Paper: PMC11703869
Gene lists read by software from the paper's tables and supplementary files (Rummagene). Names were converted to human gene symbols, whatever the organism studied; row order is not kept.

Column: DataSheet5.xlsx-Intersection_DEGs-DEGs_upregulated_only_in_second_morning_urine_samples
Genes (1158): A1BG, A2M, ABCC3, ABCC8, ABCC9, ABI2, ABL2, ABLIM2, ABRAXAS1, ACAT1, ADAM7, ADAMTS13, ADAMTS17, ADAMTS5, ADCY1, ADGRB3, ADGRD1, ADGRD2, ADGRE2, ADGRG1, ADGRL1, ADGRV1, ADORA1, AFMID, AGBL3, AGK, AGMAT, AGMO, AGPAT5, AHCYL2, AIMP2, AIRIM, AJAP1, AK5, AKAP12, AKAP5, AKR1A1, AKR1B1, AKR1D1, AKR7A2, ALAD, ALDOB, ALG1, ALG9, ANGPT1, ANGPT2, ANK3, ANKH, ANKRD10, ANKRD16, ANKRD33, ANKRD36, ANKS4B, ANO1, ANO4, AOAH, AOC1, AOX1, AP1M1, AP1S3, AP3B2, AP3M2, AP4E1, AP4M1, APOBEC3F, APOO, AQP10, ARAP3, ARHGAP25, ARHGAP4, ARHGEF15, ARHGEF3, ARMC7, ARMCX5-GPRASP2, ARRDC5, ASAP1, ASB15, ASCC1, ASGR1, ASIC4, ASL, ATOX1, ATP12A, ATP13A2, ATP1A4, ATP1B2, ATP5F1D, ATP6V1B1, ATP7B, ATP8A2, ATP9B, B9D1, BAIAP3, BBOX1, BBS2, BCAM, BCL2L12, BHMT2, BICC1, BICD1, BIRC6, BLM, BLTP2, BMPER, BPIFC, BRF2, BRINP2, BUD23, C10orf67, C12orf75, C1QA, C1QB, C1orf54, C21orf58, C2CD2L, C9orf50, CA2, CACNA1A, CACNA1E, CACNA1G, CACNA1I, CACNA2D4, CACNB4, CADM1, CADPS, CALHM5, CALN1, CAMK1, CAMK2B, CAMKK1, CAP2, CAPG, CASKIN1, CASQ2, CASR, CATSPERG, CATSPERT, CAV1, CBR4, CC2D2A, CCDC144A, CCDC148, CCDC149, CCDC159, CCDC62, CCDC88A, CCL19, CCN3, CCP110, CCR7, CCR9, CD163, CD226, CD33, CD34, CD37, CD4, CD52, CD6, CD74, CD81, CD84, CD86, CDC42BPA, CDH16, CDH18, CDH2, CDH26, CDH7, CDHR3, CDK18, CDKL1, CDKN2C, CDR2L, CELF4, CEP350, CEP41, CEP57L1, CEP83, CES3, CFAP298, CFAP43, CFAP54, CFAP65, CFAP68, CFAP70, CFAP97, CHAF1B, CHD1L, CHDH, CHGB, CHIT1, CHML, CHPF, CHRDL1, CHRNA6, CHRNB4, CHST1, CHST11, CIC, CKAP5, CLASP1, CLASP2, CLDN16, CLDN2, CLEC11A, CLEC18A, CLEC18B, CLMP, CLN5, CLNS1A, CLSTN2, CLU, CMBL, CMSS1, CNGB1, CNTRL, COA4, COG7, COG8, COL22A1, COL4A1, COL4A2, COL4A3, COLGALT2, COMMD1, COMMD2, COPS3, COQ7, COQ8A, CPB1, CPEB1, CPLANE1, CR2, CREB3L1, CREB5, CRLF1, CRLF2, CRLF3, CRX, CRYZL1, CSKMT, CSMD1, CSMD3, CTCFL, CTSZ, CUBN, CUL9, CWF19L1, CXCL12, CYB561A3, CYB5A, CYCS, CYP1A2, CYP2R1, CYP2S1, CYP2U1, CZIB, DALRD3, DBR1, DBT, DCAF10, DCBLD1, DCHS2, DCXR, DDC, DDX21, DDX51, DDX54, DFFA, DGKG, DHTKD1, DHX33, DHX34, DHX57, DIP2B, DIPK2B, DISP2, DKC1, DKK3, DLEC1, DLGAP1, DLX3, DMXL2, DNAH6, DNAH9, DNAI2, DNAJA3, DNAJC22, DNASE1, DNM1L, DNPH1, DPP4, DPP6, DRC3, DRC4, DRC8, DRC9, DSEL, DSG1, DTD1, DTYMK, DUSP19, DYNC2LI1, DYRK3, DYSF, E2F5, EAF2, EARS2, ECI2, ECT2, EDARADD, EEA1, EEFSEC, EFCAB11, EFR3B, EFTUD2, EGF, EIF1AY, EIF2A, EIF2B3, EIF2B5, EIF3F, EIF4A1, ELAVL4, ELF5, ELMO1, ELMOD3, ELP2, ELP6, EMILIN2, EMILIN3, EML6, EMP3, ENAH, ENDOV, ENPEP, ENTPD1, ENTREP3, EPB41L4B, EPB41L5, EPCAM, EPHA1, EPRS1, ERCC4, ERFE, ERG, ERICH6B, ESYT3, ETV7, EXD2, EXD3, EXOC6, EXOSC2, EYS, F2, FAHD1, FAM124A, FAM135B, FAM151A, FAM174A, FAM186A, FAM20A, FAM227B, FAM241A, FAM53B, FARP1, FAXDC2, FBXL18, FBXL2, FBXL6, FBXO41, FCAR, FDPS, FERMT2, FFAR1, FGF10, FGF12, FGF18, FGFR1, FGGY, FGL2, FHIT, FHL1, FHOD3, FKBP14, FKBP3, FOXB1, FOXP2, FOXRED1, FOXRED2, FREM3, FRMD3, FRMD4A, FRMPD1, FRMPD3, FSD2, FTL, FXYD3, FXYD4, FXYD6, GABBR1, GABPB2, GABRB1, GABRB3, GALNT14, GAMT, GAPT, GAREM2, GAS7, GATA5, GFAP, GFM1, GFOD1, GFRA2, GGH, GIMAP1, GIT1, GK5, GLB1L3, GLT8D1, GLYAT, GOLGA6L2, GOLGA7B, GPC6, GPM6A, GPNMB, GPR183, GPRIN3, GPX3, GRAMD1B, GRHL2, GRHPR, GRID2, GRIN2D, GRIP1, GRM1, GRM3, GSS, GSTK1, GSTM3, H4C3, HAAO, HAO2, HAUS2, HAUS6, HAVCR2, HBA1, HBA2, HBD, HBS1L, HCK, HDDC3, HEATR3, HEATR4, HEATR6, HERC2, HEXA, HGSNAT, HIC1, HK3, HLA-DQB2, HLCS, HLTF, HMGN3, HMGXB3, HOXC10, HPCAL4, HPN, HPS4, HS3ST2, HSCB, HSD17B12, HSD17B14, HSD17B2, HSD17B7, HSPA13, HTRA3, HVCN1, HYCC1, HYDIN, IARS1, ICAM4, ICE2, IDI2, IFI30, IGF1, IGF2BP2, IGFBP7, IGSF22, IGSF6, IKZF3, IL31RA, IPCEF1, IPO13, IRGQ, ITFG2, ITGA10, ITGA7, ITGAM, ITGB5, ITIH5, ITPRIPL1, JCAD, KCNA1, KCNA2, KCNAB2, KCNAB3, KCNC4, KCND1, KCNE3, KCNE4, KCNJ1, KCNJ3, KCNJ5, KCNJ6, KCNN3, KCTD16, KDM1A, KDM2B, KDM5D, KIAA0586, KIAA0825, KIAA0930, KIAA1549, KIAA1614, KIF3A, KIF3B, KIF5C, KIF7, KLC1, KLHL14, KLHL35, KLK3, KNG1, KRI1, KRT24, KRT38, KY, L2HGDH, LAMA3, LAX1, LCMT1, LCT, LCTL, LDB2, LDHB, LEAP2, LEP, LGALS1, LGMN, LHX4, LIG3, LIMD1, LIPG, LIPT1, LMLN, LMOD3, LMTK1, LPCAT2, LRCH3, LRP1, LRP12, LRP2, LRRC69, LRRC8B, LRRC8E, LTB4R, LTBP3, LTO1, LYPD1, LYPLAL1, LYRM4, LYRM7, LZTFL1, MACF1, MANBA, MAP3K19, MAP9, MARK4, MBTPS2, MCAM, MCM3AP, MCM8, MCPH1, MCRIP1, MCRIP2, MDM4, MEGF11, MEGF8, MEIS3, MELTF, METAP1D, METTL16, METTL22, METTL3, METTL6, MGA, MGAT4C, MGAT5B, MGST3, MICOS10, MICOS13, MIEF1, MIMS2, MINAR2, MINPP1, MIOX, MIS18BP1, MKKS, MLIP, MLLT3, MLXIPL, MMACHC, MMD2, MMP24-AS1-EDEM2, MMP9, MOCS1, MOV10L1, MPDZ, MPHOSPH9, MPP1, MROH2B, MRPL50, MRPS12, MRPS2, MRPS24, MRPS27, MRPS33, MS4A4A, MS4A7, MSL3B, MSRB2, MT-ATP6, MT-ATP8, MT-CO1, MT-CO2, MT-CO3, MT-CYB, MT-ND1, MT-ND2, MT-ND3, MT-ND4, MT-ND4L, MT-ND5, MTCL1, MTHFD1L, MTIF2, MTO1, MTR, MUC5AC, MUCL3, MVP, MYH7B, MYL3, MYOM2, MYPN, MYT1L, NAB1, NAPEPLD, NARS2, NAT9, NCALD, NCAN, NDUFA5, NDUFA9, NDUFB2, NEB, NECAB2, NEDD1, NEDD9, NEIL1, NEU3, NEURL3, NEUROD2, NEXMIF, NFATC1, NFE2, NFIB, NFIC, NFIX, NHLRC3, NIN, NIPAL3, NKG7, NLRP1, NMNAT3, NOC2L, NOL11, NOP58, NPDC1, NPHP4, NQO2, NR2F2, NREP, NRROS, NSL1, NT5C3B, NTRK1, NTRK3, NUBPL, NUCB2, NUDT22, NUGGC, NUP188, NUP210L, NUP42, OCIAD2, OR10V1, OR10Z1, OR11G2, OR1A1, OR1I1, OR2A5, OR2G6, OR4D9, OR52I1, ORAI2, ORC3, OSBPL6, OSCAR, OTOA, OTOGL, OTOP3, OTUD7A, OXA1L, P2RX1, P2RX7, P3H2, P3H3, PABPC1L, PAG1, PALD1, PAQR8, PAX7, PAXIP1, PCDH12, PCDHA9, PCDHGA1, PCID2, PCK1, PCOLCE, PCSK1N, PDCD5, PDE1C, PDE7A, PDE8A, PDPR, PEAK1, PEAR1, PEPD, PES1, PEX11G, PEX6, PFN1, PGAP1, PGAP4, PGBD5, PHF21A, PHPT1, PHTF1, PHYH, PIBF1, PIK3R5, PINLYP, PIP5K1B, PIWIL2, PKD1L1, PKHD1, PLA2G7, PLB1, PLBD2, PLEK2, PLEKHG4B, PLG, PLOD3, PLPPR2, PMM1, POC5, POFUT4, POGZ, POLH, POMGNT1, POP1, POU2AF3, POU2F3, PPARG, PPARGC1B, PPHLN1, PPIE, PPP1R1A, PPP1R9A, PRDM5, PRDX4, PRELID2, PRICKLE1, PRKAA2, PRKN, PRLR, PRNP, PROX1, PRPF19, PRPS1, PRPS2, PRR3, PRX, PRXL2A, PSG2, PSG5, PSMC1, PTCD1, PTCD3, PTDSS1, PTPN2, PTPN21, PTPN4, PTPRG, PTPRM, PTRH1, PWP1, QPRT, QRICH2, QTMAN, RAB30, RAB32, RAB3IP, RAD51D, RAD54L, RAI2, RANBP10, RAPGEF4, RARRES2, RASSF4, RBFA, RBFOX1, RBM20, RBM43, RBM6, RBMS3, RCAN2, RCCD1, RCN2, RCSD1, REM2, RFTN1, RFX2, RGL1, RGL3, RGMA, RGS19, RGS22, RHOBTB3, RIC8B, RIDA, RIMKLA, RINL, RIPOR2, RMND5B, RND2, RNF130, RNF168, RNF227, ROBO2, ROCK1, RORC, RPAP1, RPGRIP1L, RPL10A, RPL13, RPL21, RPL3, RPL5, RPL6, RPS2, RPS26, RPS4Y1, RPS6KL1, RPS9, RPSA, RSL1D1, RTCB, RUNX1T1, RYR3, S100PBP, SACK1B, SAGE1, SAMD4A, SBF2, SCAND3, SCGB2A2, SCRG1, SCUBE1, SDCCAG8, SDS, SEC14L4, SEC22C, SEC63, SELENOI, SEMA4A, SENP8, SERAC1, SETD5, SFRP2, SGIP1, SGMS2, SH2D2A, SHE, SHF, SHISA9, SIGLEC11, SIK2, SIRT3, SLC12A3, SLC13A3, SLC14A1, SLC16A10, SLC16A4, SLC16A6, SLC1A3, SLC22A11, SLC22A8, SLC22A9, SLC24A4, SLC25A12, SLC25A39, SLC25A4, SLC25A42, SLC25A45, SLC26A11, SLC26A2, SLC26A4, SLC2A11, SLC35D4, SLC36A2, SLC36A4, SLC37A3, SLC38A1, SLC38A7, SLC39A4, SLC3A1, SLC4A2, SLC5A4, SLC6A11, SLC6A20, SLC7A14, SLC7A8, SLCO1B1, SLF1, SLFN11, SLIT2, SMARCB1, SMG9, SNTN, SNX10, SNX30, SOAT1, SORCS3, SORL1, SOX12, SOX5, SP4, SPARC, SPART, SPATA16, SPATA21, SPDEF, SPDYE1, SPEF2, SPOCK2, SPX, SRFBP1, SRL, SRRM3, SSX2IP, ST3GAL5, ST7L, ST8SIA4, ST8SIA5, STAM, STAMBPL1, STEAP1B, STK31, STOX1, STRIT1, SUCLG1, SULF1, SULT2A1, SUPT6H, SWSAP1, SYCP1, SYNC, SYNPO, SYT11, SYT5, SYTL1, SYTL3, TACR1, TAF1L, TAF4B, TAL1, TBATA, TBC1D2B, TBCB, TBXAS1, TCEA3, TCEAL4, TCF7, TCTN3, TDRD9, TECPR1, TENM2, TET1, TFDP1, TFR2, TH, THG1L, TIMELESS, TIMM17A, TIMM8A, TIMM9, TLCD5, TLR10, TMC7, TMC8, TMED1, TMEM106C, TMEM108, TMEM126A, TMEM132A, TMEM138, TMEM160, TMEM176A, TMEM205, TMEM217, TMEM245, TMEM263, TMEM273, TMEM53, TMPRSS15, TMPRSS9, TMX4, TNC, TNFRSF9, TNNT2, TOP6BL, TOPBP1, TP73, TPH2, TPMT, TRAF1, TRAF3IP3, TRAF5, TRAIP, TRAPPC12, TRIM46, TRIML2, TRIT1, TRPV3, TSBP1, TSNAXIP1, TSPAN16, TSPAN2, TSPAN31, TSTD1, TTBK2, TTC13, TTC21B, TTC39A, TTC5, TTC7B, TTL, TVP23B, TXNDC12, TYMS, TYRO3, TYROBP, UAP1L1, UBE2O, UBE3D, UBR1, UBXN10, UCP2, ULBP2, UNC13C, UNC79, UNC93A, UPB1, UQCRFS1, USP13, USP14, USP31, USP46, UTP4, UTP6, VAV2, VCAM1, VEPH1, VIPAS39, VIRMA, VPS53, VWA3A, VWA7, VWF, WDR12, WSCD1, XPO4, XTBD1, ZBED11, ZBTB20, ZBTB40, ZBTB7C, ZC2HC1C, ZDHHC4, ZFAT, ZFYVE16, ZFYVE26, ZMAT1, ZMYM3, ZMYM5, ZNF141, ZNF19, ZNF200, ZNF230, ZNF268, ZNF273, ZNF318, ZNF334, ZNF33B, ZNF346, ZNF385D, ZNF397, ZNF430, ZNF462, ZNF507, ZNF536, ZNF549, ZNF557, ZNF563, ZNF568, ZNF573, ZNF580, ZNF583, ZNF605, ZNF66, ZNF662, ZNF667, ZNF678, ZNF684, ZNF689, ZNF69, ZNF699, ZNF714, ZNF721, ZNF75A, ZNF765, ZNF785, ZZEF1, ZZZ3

■ ■ ■

*Task goal:*
Copy every line of the data above, beginning with the first and ending with the line that contains "Gene lists read", and give nothing more.

*Answer to this exercise:*
Paper: PMC11703869
Gene lists read by software from the paper's tables and supplementary files (Rummagene). Names were converted to human gene symbols, whatever the organism studied; row order is not kept.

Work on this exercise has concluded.